3. The prospective RCEP member countries are increasingly interconnected through trade,
investment and regional production networks: many Japanese, Korean, ASEAN and Chinese
MNEs, for instance, have already established a strong presence in other RCEP partner
countries. These connections could become stronger when a negotiated RCEP agreement is
signed and implemented. The rise in intra-ASEAN investment and regional value chains is
further strengthening the connectivity of firms and countries within this subgroup.
Will Bangladesh for FDI only on the basis of low- cost labour? The FDI will not come only on
invitation but on the basis of mutual benefits and facilitation of business.
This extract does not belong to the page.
Column: 41419_2024_6448_MOESM4_ESM.xlsx-Supplementary_Table_3-Supplementary_Table_3_Transcriptomic_changes_induced_by_acetaminophen_in_YAP_TAZ_KO_or_wild_type_HEK293
Genes (812): ABAT, ABHD2, ABRACL, ACAP2, ACIN1, ACTB, ACTG1, ADAMTS1, ADAMTS14, ADGRF3, ADM, ADORA2B, AFDN, AFF4, AFG2B, AGO2, AHCTF1, AKAP12, AKAP13, ALDH1B1, AMD1, AMOTL2, ANAPC11, ANAPC16, ANG, ANKRD17, ANKRD49, ANKRD52, ANP32A, AP2B1, ARC, ARHGAP21, ARHGAP24, ARHGAP27, ARHGAP35, ARID1A, ARID1B, ARID4B, ARID5B, ARL4A, ARLN, ARMCX3, ARPP19, ARRDC3, ASAP1, ASB1, ASB18, ASPM, ATF3, ATF4, ATF7, ATN1, ATOH1, ATP2A2, ATP5MF, ATP5PD, ATP6AP2, ATP6V0E1, ATXN2L, ATXN7L3B, AURKA, AUTS2, AXIN1, B3GALT6, B4GALT5, BAZ2A, BCL9L, BCOR, BHLHE40, BICRA, BLTP3A, BMF, BPNT1, BRD4, BSN, BTG2, BTN2A1, C19orf53, C2orf68, C2orf69, C5orf24, CAMSAP1, CAMSAP2, CANT1, CARD6, CBL, CBX2, CBX6, CCDC120, CCDC6, CCDC8, CCN1, CCN2, CCNA2, CCNB1, CCNG2, CCNT2, CD164, CD63, CD79A, CDC20, CDC42EP1, CDCA3, CDK1, CDK5R1, CDK6, CDK7, CDKN1B, CDKN2C, CEBPZOS, CELSR2, CENPB, CEP152, CEP295, CEP85L, CETN3, CFAP46, CFB, CHAC2, CHD7, CHST3, CHTF8, CHTOP, CIART, CIZ1, CLK1, CLP1, CLPTM1, CLUH, CNOT6L, CNPY4, COA6, COA7, COG2, COL6A1, CPTP, CRABP2, CRAMP1, CRB2, CREBBP, CRTC2, CRTC3, CSTF1, CSTF2T, CYB561, CYB561D1, CYCS, DAD1, DCUN1D2, DDI2, DDIT3, DDIT4, DDX17, DDX21, DDX23, DDX3X, DDX5, DDX51, DEGS1, DHDDS, DHX33, DIP2B, DIS3L2, DISP1, DKC1, DLX1, DNAJC16, DNAJC6, DOT1L, DPF2, DSP, DTL, DUSP1, DUSP5, DVL2, DYNC1H1, DYNC1LI1, DYNLL1, DYRK2, DZIP1, E2F3, E2F8, EFL1, EGR1, EGR3, EID1, EIF3A, EIF4A2, EIF4G2, EIF5, ELF4, EMC1, EMC9, EML2, ENAH, ENC1, ENPP5, EP300, EP400, EPC2, EPHA2, EPM2AIP1, EPPK1, ERCC6L, ERRFI1, ETF1, EXOC8, EXOSC3, EZHIP, FAABTP, FAM110B, FAM111B, FAM120A, FAM168B, FAM234B, FAM43A, FAM53B, FASN, FBN2, FBXL3, FBXO30, FBXO42, FBXO48, FBXO5, FBXW2, FEN1, FGF1, FGF9, FHIT, FIGNL1, FJX1, FKBP15, FKBPL, FKRP, FLNA, FLNB, FOS, FOSB, FOXB1, FOXD4L3, FOXO3, FRAT2, FRS2, FUS, FUT4, FZD6, FZD7, G3BP1, GADD45A, GADD45B, GAN, GAS1, GATAD2A, GEMIN4, GEMIN6, GK5, GLI3, GMNN, GNG11, GP6, GPATCH8, GPSM2, GPX8, GTF2F2, GTPBP10, H1-0, H2AX, H2AZ1, H3C6, HACD2, HBEGF, HCFC1, HDLBP, HELZ, HERC2, HES1, HIF1AN, HIPK2, HIPK3, HIVEP2, HMGN1, HNRNPA0, HNRNPF, HNRNPH1, HNRNPR, HOXA6, HSP90AB1, HSPA1A, HSPA1B, HSPA5, HSPG2, HTT, HUWE1, ICMT, IER5, IFIT5, IFNAR1, IFRD1, IFT81, IGF2R, ILF3, IMP3, INSIG1, INTS1, IPO5, IRF2BP2, IRX3, ITM2C, ITPK1, ITPR3, IVNS1ABP, JADE2, JAG1, JAZF1, JMY, JRK, JUN, KANSL1, KANSL2, KAT6A, KAT6B, KATNB1, KBTBD6, KBTBD7, KBTBD8, KCNE2, KCNJ8, KCNQ5, KCNRG, KDM6B, KHNYN, KIAA0232, KIAA0319L, KIF1B, KIF20A, KIFBP, KIFC1, KIRREL1, KLF6, KLHL9, KMT2A, KMT2B, KMT2D, KPNA2, KPNA6, KPNB1, KRCC1, LAMC1, LARP1, LARP1B, LATS1, LATS2, LCA5, LCLAT1, LCMT2, LCOR, LEPROTL1, LGALS3BP, LIMK2, LMBR1, LMNB1, LOC102724560, LONRF2, LPCAT1, LRFN1, LRIG3, LRP12, LRRK1, LSM14A, MACF1, MAD2L1, MAP1B, MARCKS, MARK2, MARK3, MARS2, MAT2A, MBIP, MBTD1, MDN1, MED12, MED13, MED13L, MED22, METTL16, METTL18, METTL24, MID1IP1, MIDN, MIS12, MLXIP, MOB1A, MRC2, MRE11, MRFAP1, MRM2, MRPL17, MRPL34, MRPL51, MSMO1, MSRB1, MSRB3, MTCL2, MTERF1, MYC, MYH9, MYLIP, NABP1, NACC1, NAPB, NCAPD3, NCOA6, NCOA7, NCOR2, NDEL1, NDUFB3, NEFM, NEO1, NET1, NFAT5, NFKBIA, NIP7, NIPAL1, NKTR, NKX2-5, NOLC1, NOMO1, NOP53, NOTCH1, NOTCH2, NPC1, NPIPA6, NPTN, NR2F2, NR3C1, NRARP, NRBP1, NRIP1, NRP2, NSD1, NSD3, NUCKS1, NUCLEOLIN, NUDT12, NUP153, NUP205, NUP62, NXT1, ODC1, OGA, ORAI2, OTUD3, OTUD4, P2RY4, PABPC1, PACS1, PAG1, PALB2, PARD3, PARN, PARVB, PAXIP1, PCBP1, PCM1, PCNA, PCNT, PCNX2, PDCD11, PDIA4, PDZD8, PELO, PELP1, PHC3, PHF13, PHF2, PHF23, PHLDB3, PI4KA, PIEZO1, PIF1, PIM1, PIP4P1, PITPNB, PKD1, PLAG1, PLEC, PLK1, PLK4, PLXNA1, PLXNA4, PNN, PNPLA2, PNPLA3, PNPLA6, PNRC2, POFUT4, POGK, POGZ, POLR2A, POLR3D, POM121, POM121C, POMP, PPARGC1B, PPCS, PPIA, PPIL1, PPP1R10, PPP1R15A, PPP1R15B, PPP2R2B, PRDM4, PRDX1, PRICKLE2, PRKAR2A, PRKCE, PRKCSH, PRKDC, PRMT2IP, PROCA1, PROSER1, PRP4K, PRPF8, PRR12, PRR36, PRRC2A, PRRC2C, PRSS23, PTAFR, PTCD1, PTCH1, PTGR3, PTMA, PTPN14, PTPN4, PTPRS, PTTG1, PUM1, PURB, QRSL1, RAB30, RAB9B, RAI1, RAI14, RAN, RANBP6, RASD1, RASSF8, RAVER2, RBBP4, RBBP6, RBIS, RBM12B, RBM33, RBM39, REEP3, REL, RELCH, RERE, RFLNB, RFX1, RGS16, RGS2, RLIM, RND3, RNF114, RNF139, RNF145, RNF26, RPL14, RPL23A, RPL7L1, RPLP1, RPS23, RPS24, RPS26, RPS6, RREB1, RRS1, RSPH3, RTL8C, SACK1D, SACS, SCAF4, SEC16A, SEC61B, SELENOI, SELENOK, SEPHS2, SEPTIN9, SERTAD1, SERTAD3, SESN2, SETD2, SETD5, SETX, SF1, SF3B2, SF3B4, SF3B5, SFPQ, SH3PXD2A, SHC3, SHCBP1, SIX1, SIX4, SKI, SKIDA1, SLC12A6, SLC35B2, SLC35D1, SLC35G1, SLC38A1, SLC39A8, SLC40A1, SLC61A1, SLC7A1, SLC9A1, SLFN11, SLFN5, SMAD7, SMARCA1, SMARCA4, SMG1, SMG7, SMIM30, SMN1, SMOC1, SNAI1, SNAPIN, SNN, SNRNP200, SNRNP35, SNRPA1, SNRPD1, SNRPE, SNRPF, SNRPG, SOCS7, SOX12, SOX2, SPATA2, SPC25, SPCS3, SPEN, SPRED2, SPRY1, SPTAN1, SPTBN1, SRRM2, SSH1, STAU1, STC2, STMN1, STUM, STX16, SUMF1, SUMO2, SYNGAP1, SYNJ2BP, SYNM, TAB3, TAF7, TAOK1, TBC1D3G, TBCC, TBKBP1, TCEAL8, TCEAL9, TCF7, TCOF1, TENT5A, TET2, TET3, TFDP1, TFRC, TGIF1, THAP1, THAP4, THUMPD1, TIMM8A, TINCR, TIPARP, TLE5, TM2D3, TMCC1, TMCO1, TMEM106C, TMEM167A, TMEM167B, TMEM18, TMEM203, TMEM250, TMEM64, TMEM87A, TMEM9B, TMSB4X, TMT1A, TNFAIP3, TNFRSF10A, TOB1, TOP2A, TOPORS, TP53BP2, TPR, TPRG1L, TRAIP, TRAPPC2B, TRIAP1, TRIM13, TRIM25, TRIM32, TRIM56, TRIM6, TRIM65, TRMT112, TRRAP, TSPYL1, TUBA1B, TUBA1C, TUBB, TUBB2A, TUBB4B, TUBGCP3, TWNK, TXNIP, U2SURP, UBE2C, UBE2O, UBFD1, UBL4A, UBR4, UBXN7, UGCG, UHMK1, UMPS, UQCRH, URGCP, USF3, USH1G, USP15, USP30, USP31, USP48, UTP3, VMA21, WAC, WASF2, WASHC2A, WDCP, WDR3, WEE1, WNK1, WNK2, XRRA1, YLPM1, YPEL3, YTHDF2, YWHAH, ZBED8L, ZBTB17, ZBTB3, ZBTB42, ZBTB5, ZBTB6, ZBTB7A, ZDBF2, ZEB1, ZFHX3, ZFP36, ZFPM2, ZFYVE27, ZMAT2, ZMIZ1, ZNF134, ZNF155, ZNF200, ZNF202, ZNF217, ZNF233, ZNF24, ZNF251, ZNF281, ZNF30, ZNF317, ZNF322, ZNF354A, ZNF367, ZNF398, ZNF43, ZNF436, ZNF462, ZNF473, ZNF503, ZNF514, ZNF526, ZNF551, ZNF569, ZNF574, ZNF592, ZNF609, ZNF620, ZNF627, ZNF638, ZNF646, ZNF649, ZNF703, ZNRF3, ZSCAN12, ZSWIM1, ZUP1, ZYG11B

Bangladesh declined to join this RTA on the pretext that "it is a big RTA which goes beyond
trade in goods and services and we are not going to do so now or in near future," as told by
top bureaucrats to the Financial Express (FE). Observers do not consider this a wise decision
as Bangladesh will be left alone as there is hardly any prospect to join existing FTA groups
or any probable FTA group in future.